Re: WebID security picture

On 8 Apr 2011, at 12:45, Henry Story wrote:

> If you publish the foaf "anywhere at all" you still are dependent on what that agent publishes about you there. If you have to sign those documents with your private key there then you are not going to be able to generate very dynamic web pages without placing the private key there too. 

It depends on which parts need to be very dynamic surely? Bearing in mind the only assertion we might care about as being concrete (because it's the only one which is relevant to the basic relying party processes) is the public key listing, and so that's the only part of it which needs to be signed — maybe you have detached counter-signatures just for those, referenced as a property of the rsa:RSAPublicKey (e.g., <ex:counterSignature rdf:resource="keysigs.asc" />), or you sign the 'identity' FOAF but use rdfs:seeAlso as a way of associating more dynamic documents… there are plenty of possibilities for that.

> If you want to reduce the surface of attack, the best would be for your foaf to be hosted on the same device you are connecting from. WebID does not exclude that possibility: in fact it is quite possible, especially if your computer is always on. 

Increasing proportions of computers *aren't*, or are behind restrictive firewalls, or layers of NAT… it's fine in the home, but what about on my mobile phone or tablet, or my laptop which moves between networks regularly, for example?
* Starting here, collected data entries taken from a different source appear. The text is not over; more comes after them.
Biotin metabolism - Weissella viridescens
KEGG pathway wvr00780
Organism: Weissella viridescens (Prokaryotes > Bacteria > Bacilli > Weissella)
Class: Metabolism > Metabolism of cofactors and vitamins

Pimeloyl-ACP biosynthesis, BioC-BioH pathway, malonyl-ACP => pimeloyl-ACP (module M00572, partly present)
1) Malonyl-[acyl-carrier protein] => Malonyl-[acp] methyl ester. Reaction R09543. No gene of this genome is placed on this step.
2) Malonyl-[acp] methyl ester => 3-Ketoglutaryl-[acp] methyl ester. Malonyl-[acp] methyl ester + Malonyl-[acyl-carrier protein] <=> 3-Ketoglutaryl-[acp] methyl ester + CO2 + Acyl-carrier protein (R10115, EC 2.3.1.179). Catalysed by 3-oxoacyl-[acyl-carrier-protein] synthase II: fabF (IE337_03115).
3) 3-Ketoglutaryl-[acp] methyl ester => 3-Hydroxyglutaryl-[acp] methyl ester. 3-Ketoglutaryl-[acp] methyl ester + NADPH + H+ <=> 3-Hydroxyglutaryl-[acp] methyl ester + NADP+ (R10116, EC 1.1.1.100). Catalysed by 3-oxoacyl-[acyl-carrier protein] reductase: fabG (IE337_03110), IE337_05015.
4) 3-Hydroxyglutaryl-[acp] methyl ester => Enoylglutaryl-[acp] methyl ester. 3-Hydroxyglutaryl-[acp] methyl ester <=> Enoylglutaryl-[acp] methyl ester + H2O (R10117, EC 4.2.1.59). Catalysed by 3-hydroxyacyl-[acyl-carrier-protein] dehydratase: fabZ (IE337_03080), fabZ (IE337_03125).
5) Enoylglutaryl-[acp] methyl ester => Glutaryl-[acp] methyl ester. Reaction R10118. No gene of this genome is placed on this step.
6) Glutaryl-[acp] methyl ester => 3-Ketopimeloyl-[acp] methyl ester. Glutaryl-[acp] methyl ester + Malonyl-[acyl-carrier protein] <=> 3-Ketopimeloyl-[acp] methyl ester + CO2 + Acyl-carrier protein (R10119, EC 2.3.1.179). Catalysed by 3-oxoacyl-[acyl-carrier-protein] synthase II: fabF.
7) 3-Ketopimeloyl-[acp] methyl ester => 3-Hydroxypimeloyl-[acp] methyl ester. 3-Ketopimeloyl-[acp] methyl ester + NADPH + H+ <=> 3-Hydroxypimeloyl-[acp] methyl ester + NADP+ (R10120, EC 1.1.1.100). Catalysed by 3-oxoacyl-[acyl-carrier protein] reductase: fabG, IE337_05015.
8) 3-Hydroxypimeloyl-[acp] methyl ester => Enoylpimeloyl-[acp] methyl ester. 3-Hydroxypimeloyl-[acp] methyl ester <=> Enoylpimeloyl-[acp] methyl ester + H2O (R10121, EC 4.2.1.59). Catalysed by 3-hydroxyacyl-[acyl-carrier-protein] dehydratase: fabZ.
9) Enoylpimeloyl-[acp] methyl ester => Pimeloyl-[acyl-carrier protein] methyl ester. Reaction R10122. No gene of this genome is placed on this step.
10) Pimeloyl-[acyl-carrier protein] methyl ester => Pimeloyl-[acyl-carrier protein]. Reaction R09725. No gene of this genome is placed on this step.

Further reactions
  Biotin => Biotinyl-5'-AMP. ATP + Biotin <=> Diphosphate + Biotinyl-5'-AMP (R01074, EC 6.3.4.15). Catalysed by BirA family transcriptional regulator, biotin operon repressor / biotin---[acetyl-CoA-carboxylase] ligase: IE337_07085.
  Biotinyl-5'-AMP => Holo-[carboxylase]. Biotinyl-5'-AMP + Apo-[carboxylase] <=> AMP + Holo-[carboxylase] (R05145, EC 6.3.4.15). Catalysed by BirA family transcriptional regulator, biotin operon repressor / biotin---[acetyl-CoA-carboxylase] ligase: IE337_07085.
A KEGG organism pathway
Organism: Sinorhizobium americanum (Prokaryotes > Bacteria > Alphaproteobacteria > Sinorhizobium)

Genes
- htpG (SAMCFNEI73_pC0948): HSP90 family heat shock protein [K04079]
- SAMCFNEI73_Ch0079: tRNA-Met [K14230]
- SAMCFNEI73_Ch2600: tRNA-Met [K14230]
- SAMCFNEI73_Ch2970: tRNA-Met [K14230]
- SAMCFNEI73_Ch3119: tRNA-Met [K14230]
- SAMCFNEI73_Ch3384: tRNA-Met [K14230]
- dnaK (SAMCFNEI73_Ch0157): chaperone protein DnaK [K04043]
- groEL (SAMCFNEI73_Ch0829): chaperonin GroEL [K04077; EC 5.6.1.7]
- groEL (SAMCFNEI73_Ch1264): chaperonin GroEL [K04077; EC 5.6.1.7]
- groEL (SAMCFNEI73_pB0110): chaperonin GroEL [K04077; EC 5.6.1.7]
- groEL (SAMCFNEI73_pC1396): chaperonin GroEL [K04077; EC 5.6.1.7]
- SAMCFNEI73_Ch0344: cation transport protein, ChaC related [K07232; EC 4.3.2.7]
- chaC (SAMCFNEI73_Ch3029): cation transport protein ChaC [K07232; EC 4.3.2.7]

The pathway described above: Integrated stress response (ISR) signaling pathway - Sinorhizobium americanum
KEGG pathway same04156
Class: Cellular Processes > Cell growth and death
A KEGG organism pathway
Organism: Blautia producta DSM 935 (Prokaryotes > Bacteria > Clostridia > Blautia)

Genes:
  ligA_1 (BLCOC_06890): DNA ligase [K01972; EC 6.5.1.2]
  ligA_2 (BLCOC_39550): DNA ligase [K01972; EC 6.5.1.2]
  dnaE (BLCOC_01450): DNA polymerase III subunit alpha [K02337; EC 2.7.7.7]
  dnaN (BLCOC_00020): Beta sliding clamp [K02338; EC 2.7.7.7]
  yqeN (BLCOC_41080): putative protein YqeN [K02340; EC 2.7.7.7]
  BLCOC_52830: hypothetical protein [K02341; EC 2.7.7.7]
  polC_2 (BLCOC_27710): DNA polymerase III PolC-type [K02342; EC 2.7.7.7]
  dinG_2 (BLCOC_45830): 3'-5' exonuclease DinG [K02342; EC 2.7.7.7]
  dnaX (BLCOC_05790): DNA polymerase III subunit gamma/tau [K02343; EC 2.7.7.7]
  BLCOC_07070: Single-stranded DNA-binding protein [K03111]
  ssb (BLCOC_41340): Single-stranded DNA-binding protein [K03111]
  BLCOC_49630: Single-stranded DNA-binding protein [K03111]
  mutS_1 (BLCOC_28080): DNA mismatch repair protein MutS [K03555]
  mutL (BLCOC_28090): DNA mismatch repair protein MutL [K03572]
  xseA (BLCOC_36980): Exodeoxyribonuclease 7 large subunit [K03601; EC 3.1.11.6]
  xseB (BLCOC_36970): Exodeoxyribonuclease 7 small subunit [K03602; EC 3.1.11.6]
  pcrA (BLCOC_13220): ATP-dependent DNA helicase PcrA [K03657; EC 5.6.2.4]
  uvrD (BLCOC_14750): DNA helicase II [K03657; EC 5.6.2.4]
  yjcD (BLCOC_37250): Putative ATP-dependent DNA helicase YjcD [K03657; EC 5.6.2.4]
  polC_1 (BLCOC_12280): DNA polymerase III PolC-type [K03763; EC 2.7.7.7]
  mutS2_1 (BLCOC_03370): Endonuclease MutS2 [K07456]
  mutS2_2 (BLCOC_45770): Endonuclease MutS2 [K07456]
  recJ (BLCOC_24210): Single-stranded-DNA-specific exonuclease RecJ [K07462; EC 3.1.-.-]

This pathway is Mismatch repair - Blautia producta DSM 935.
KEGG pathway bcoc03430
Class: Genetic Information Processing > Replication and repair
AGORA2 Geobacillus stearothermophilus ATCC 7953: Terpenoid backbone biosynthesis
Organism: Geobacillus stearothermophilus ATCC 7953
14 reactions and 9 genes.
Reactions are grouped by the subsystem they have in other AGORA2 strains.

1. 1-deoxy-D-xylulose 5-phosphate synthase (DXPS), EC 4.1.3.37
   Glyceraldehyde 3-phosphate + H+ + Pyruvate -> CO2 + 1-deoxy-D-xylulose 5-phosphate  (cytoplasm)
   Genes: g.241233.CDS.2530

2. 1-deoxy-D-xylulose reductoisomerase, reversible (DXPRIr), EC 1.1.1.267
   1-deoxy-D-xylulose 5-phosphate + H+ + NADPH <-> 2-C-methyl-D-erythritol 4-phosphate + NADP+  (cytoplasm)
   Genes: g.241233.CDS.2254

3. 2-C-methyl-D-erythritol 4-phosphate cytidylyltransferase (MEPCT), EC 2.7.7.60
   2-C-methyl-D-erythritol 4-phosphate + CTP + H+ -> 4-(cytidine 5-diphospho)-2-C-methyl-D-erythritol + Diphosphate  (cytoplasm)
   Genes: g.241233.CDS.3003

4. 4-(cytidine 5-diphospho)-2-C-methyl-D-erythritol kinase (CDPMEK), EC 2.7.1.148
   4-(cytidine 5-diphospho)-2-C-methyl-D-erythritol + ATP -> 2-phospho-4-(cytidine 5-diphospho)-2-C-methyl-D-erythritol + ADP + H+  (cytoplasm)
   Genes: g.241233.CDS.180

5. 2-C-methyl-D-erythritol 2,4-cyclodiphosphate synthase (MECDPS), EC 4.6.1.12
   2-phospho-4-(cytidine 5-diphospho)-2-C-methyl-D-erythritol -> 2-C-methyl-D-erythritol 2,4-cyclodiphosphate + CMP  (cytoplasm)
   Genes: g.241233.CDS.2956

6. 2C-methyl-D-erythritol 2,4 cyclodiphosphate dehydratase (MECDPDH2), EC 1.17.7.1
   2-C-methyl-D-erythritol 2,4-cyclodiphosphate + NADH -> 1-hydroxy-2-methyl-2-(E)-butenyl 4-diphosphate + H2O + NAD+  (cytoplasm)
   Genes: g.241233.CDS.1373

7. 1-hydroxy-2-methyl-2-(E)-butenyl 4-diphosphate reductase (dmpp) (DMPPS), EC 1.17.1.2
   1-hydroxy-2-methyl-2-(E)-butenyl 4-diphosphate + H+ + NADH -> Dimethylallyl diphosphate + H2O + NAD+  (cytoplasm)
   Genes: g.241233.CDS.1114

8. 4-hydroxy-3-methylbut-2-enyl diphosphate reductase (NADP), reversible (DMPPS2r), EC 1.17.1.2
   1-hydroxy-2-methyl-2-(E)-butenyl 4-diphosphate + H+ + NADPH <-> Dimethylallyl diphosphate + H2O + NADP+  (cytoplasm)
   Genes: g.241233.CDS.1114

9. 1-hydroxy-2-methyl-2-(E)-butenyl 4-diphosphate reductase (ipdp) (IPDPS), EC 1.17.1.2
   1-hydroxy-2-methyl-2-(E)-butenyl 4-diphosphate + H+ + NADH -> H2O + Isopentenyl diphosphate + NAD+  (cytoplasm)
   Genes: g.241233.CDS.1114

10. geranylgeranyltranstransferase (GGTT), EC 2.5.1.81
   2-trans,6-trans,10-trans-geranylgeranyl diphosphate(3-) + Isopentenyl diphosphate -> all-trans-Pentaprenyl diphosphate + Diphosphate  (cytoplasm)
   Genes: g.241233.CDS.184 or g.241233.CDS.655

11. trans-pentaprenyltranstransferase (PPTT), EC 2.5.1.90
   Isopentenyl diphosphate + all-trans-Pentaprenyl diphosphate -> all-trans-Hexaprenyl diphosphate + Diphosphate  (cytoplasm)
   Genes: g.241233.CDS.184 or g.241233.CDS.655

12. trans-hexaprenyltranstransferase (HEXTT), EC 2.5.1.30
   all-trans-Hexaprenyl diphosphate + Isopentenyl diphosphate -> all-trans-Heptaprenyl diphosphate + Diphosphate  (cytoplasm)
   Genes: g.241233.CDS.184 and g.241233.CDS.655

13. all-trans-Heptaprenyltransferase (HETT), EC 2.5.1.90
   all-trans-Heptaprenyl diphosphate + Isopentenyl diphosphate -> all-trans-Octaprenyl diphosphate + Diphosphate  (cytoplasm)

14. isopentenyl-diphosphateNAD(P)+ oxidoreductase (IPDPS2), EC 1.17.1.2
   1-hydroxy-2-methyl-2-(E)-butenyl 4-diphosphate + H+ + NADPH -> H2O + Isopentenyl diphosphate + NADP+  (cytoplasm)
   Genes: g.241233.CDS.1114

> We are trying to stay very open to all these possibilities by being as light weight as possible. We are just specifying the minimum to get going. This should allow many different implementations of webid to emerge and a network effect to get going. Being too restrictive early on for the sake of security, that people have trouble understanding is not going to enable adoption.

By the same token, this has to be balanced by usefulness, surely? If there are lots of WebIDs out there but they have limited usefulness, then that's not necessarily a great result if you could have lots of WebIDs out there which are more useful by being a little more restrictive and making efforts to mitigate those restrictions?

Here's a concrete example of why I'm concerned about this:

I use the EasyWebID Facebook application to generate the FOAF document for my WebID, because some of my friends did the same thing. It produces FOAF automatically based upon data it has access to in Facebook, along with a list of public keys I supply of WebID certificates.

I log into a bunch of sites using WebID certificates. These sites don't care deeply about the public keys that I use, because to do so would be annoying: as far as they're concerned, my user ID is http://apps.facebook.com/easywebid/nevali#person and I authenticate by providing a certificate with that URI in the SAN and checking that the FOAF document has a matching public key entry. If my login was my certificate's public key, then I'd only be able to log in from devices/browsers which included that particular certificate, which is both annoying and risky (I have to transfer pkcs#12 bundles about, increasing chances of compromising security on the private keys, and everything becomes reliant me not losing that key…).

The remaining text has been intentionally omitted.